Moreover, optimal effects are obtained if the intrinsic viscosity
is in the range of 0.2 to 0.9.
[0074] A hybrid-type polyester resin is obtained by preparing a
reaction solution containing such a polyester resin together with
silica particles and an alkoxysilane, and reacting the silica
particles and alkoxysilane in the reaction solution by the sol-gel
method.
[0075] A silica sol dispersed in water, an aqueous solvent, alcohol
or the like can be used for the silica particles.
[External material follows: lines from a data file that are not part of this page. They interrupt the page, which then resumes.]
MAR05270 | apoC3 + 98 ATP + 196 H2O -> 98 ADP + 15 alanine + 4 arginine + 7 aspartate + 5 glutamate + 6 glutamine + 3 glycine + 100 H+ + histidine + 11 leucine + 6 lysine + 3 methionine + 4 phenylalanine + 98 Pi + 3 proline + 12 serine + 5 threonine + 3 tryptophan + 2 tyrosine + 9 valine | cytosol | - | - | - Closed in the default model.
MAR05271 | 2673 ATP + fibrinogen + 5346 H2O -> 2673 ADP + 134 alanine + 134 arginine + 138 asparagine + 176 aspartate + 48 cysteine + 186 glutamate + 110 glutamine + 262 glycine + 2747 H+ + 62 histidine + 104 isoleucine + 166 leucine + 154 lysine + 48 methionine + 98 phenylalanine + 2673 Pi + 114 proline + 278 serine + 182 threonine + 60 tryptophan + 98 tyrosine + 122 valine | cytosol | - | - | - Closed in the default model.
MAR05272 | 2673 ATP + fibrinogen + 5346 H2O -> 2673 ADP + 134 alanine + 134 arginine + 138 asparagine + 176 aspartate + 48 cysteine + 186 glutamate + 110 glutamine + 262 glycine + 2747 H+ + 62 histidine + 104 isoleucine + 166 leucine + 154 lysine + 48 methionine + 98 phenylalanine + 2673 Pi + 114 proline + 278 serine + 182 threonine + 60 tryptophan + 98 tyrosine + 122 valine | lysosome | - | CTSA or CTSG or LGMN or CTSZ or CTSH or CTSC or CTSD or NAPSA or CTSL or CTSV or CTSK or CTSS or CTSB or TPP1 or CTSW or CTSF or CTSE or CTSO | - Closed in the default model.
MAR05273 | 405 ATP + 810 H2O + haptoglobin -> 405 ADP + 30 alanine + 9 arginine + 21 asparagine + 25 aspartate + 12 cysteine + 25 glutamate + 17 glutamine + 31 glycine + 411 H+ + 13 histidine + 18 isoleucine + 31 leucine + 35 lysine + 5 methionine + 8 phenylalanine + 405 Pi + 21 proline + 18 serine + 22 threonine + 8 tryptophan + 21 tyrosine + 36 valine | cytosol | - | - | - Closed in the default model.
MAR05274 | 405 ATP + 810 H2O + haptoglobin -> 405 ADP + 30 alanine + 9 arginine + 21 asparagine + 25 aspartate + 12 cysteine + 25 glutamate + 17 glutamine + 31 glycine + 411 H+ + 13 histidine + 18 isoleucine + 31 leucine + 35 lysine + 5 methionine + 8 phenylalanine + 405 Pi + 21 proline + 18 serine + 22 threonine + 8 tryptophan + 21 tyrosine + 36 valine | lysosome | - | CTSA or CTSG or LGMN or CTSZ or CTSH or CTSC or CTSD or NAPSA or CTSL or CTSV or CTSK or CTSS or CTSB or TPP1 or CTSW or CTSF or CTSE or CTSO | - Closed in the default model.
MAR05275 | 809 ATP + 1618 H2O + plasminogen -> 809 ADP + 37 alanine + 42 arginine + 40 asparagine + 36 aspartate + 48 cysteine + 56 glutamate + 31 glutamine + 62 glycine + 810 H+ + 24 histidine + 22 isoleucine + 48 leucine + 49 lysine + 11 methionine + 21 phenylalanine + 809 Pi + 69 proline + 56 serine + 61 threonine + 19 tryptophan + 30 tyrosine + 48 valine | cytosol | - | - | - Closed in the default model.
MAR05276 | 809 ATP + 1618 H2O + plasminogen -> 809 ADP + 37 alanine + 42 arginine + 40 asparagine + 36 aspartate + 48 cysteine + 56 glutamate + 31 glutamine + 62 glycine + 810 H+ + 24 histidine + 22 isoleucine + 48 leucine + 49 lysine + 11 methionine + 21 phenylalanine + 809 Pi + 69 proline + 56 serine + 61 threonine + 19 tryptophan + 30 tyrosine + 48 valine | lysosome | - | CTSA or CTSG or LGMN or CTSZ or CTSH or CTSC or CTSD or NAPSA or CTSL or CTSV or CTSK or CTSS or CTSB or TPP1 or CTSW or CTSF or CTSE or CTSO | - Closed in the default model.
MAR05277 | 621 ATP + 1242 H2O + prothrombin -> 621 ADP + 42 alanine + 44 arginine + 25 asparagine + 35 aspartate + 26 cysteine + 51 glutamate + 26 glutamine + 49 glycine + 634 H+ + 13 histidine + 22 isoleucine + 51 leucine + 29 lysine + 9 methionine + 21 phenylalanine + 621 Pi + 33 proline + 38 serine + 36 threonine + 14 tryptophan + 21 tyrosine + 37 valine | cytosol | - | - | - Closed in the default model.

[0076] The average particle diameter of the silica particles is
preferably 50 nm or less, or more preferably 20 nm or less. This
allows for particular improvements in the flame retardancy of the
hybrid-type polyester resin, while also maintaining the
transparency of the hybrid-type polyester resin. There is no
particular lower limit on the average particle diameter of the
silica particles, but at least 4 nm or at least 5 nm is preferable
from the standpoint of availability. The average particle diameter
is a value measured by laser diffraction scattering using a
particle size analyzer.
[0077] Alkoxysilanes are represented by the formula
R.sub.nSiX.sub.4-n in which each R independently represents an
optionally substituted hydrocarbon group or phenyl group. Examples
of R include methyl, ethyl, propyl, butyl, pentyl, hexyl, heptyl,
octyl and other alkyl groups; cyclopentyl, cyclohexyl and other
cycloalkyl groups; 2-phenylethyl, 2-phenylpropyl, 3-phenylpropyl
and other aralkyl groups; phenyl, tolyl and other aryl groups;
vinyl, allyl and other alkenyl groups; chloromethyl,
.gamma.-chloropropyl, 3,3,3-trifluoropropyl and other
halogen-substituted hydrocarbon groups; and
.gamma.-methacryloxypropyl, .gamma.-glycidoxypropyl,
3,4-epoxycyclohexylethyl, .gamma.-mercaptopropyl and other
substituted hydrocarbon groups. X represents an alkoxy group.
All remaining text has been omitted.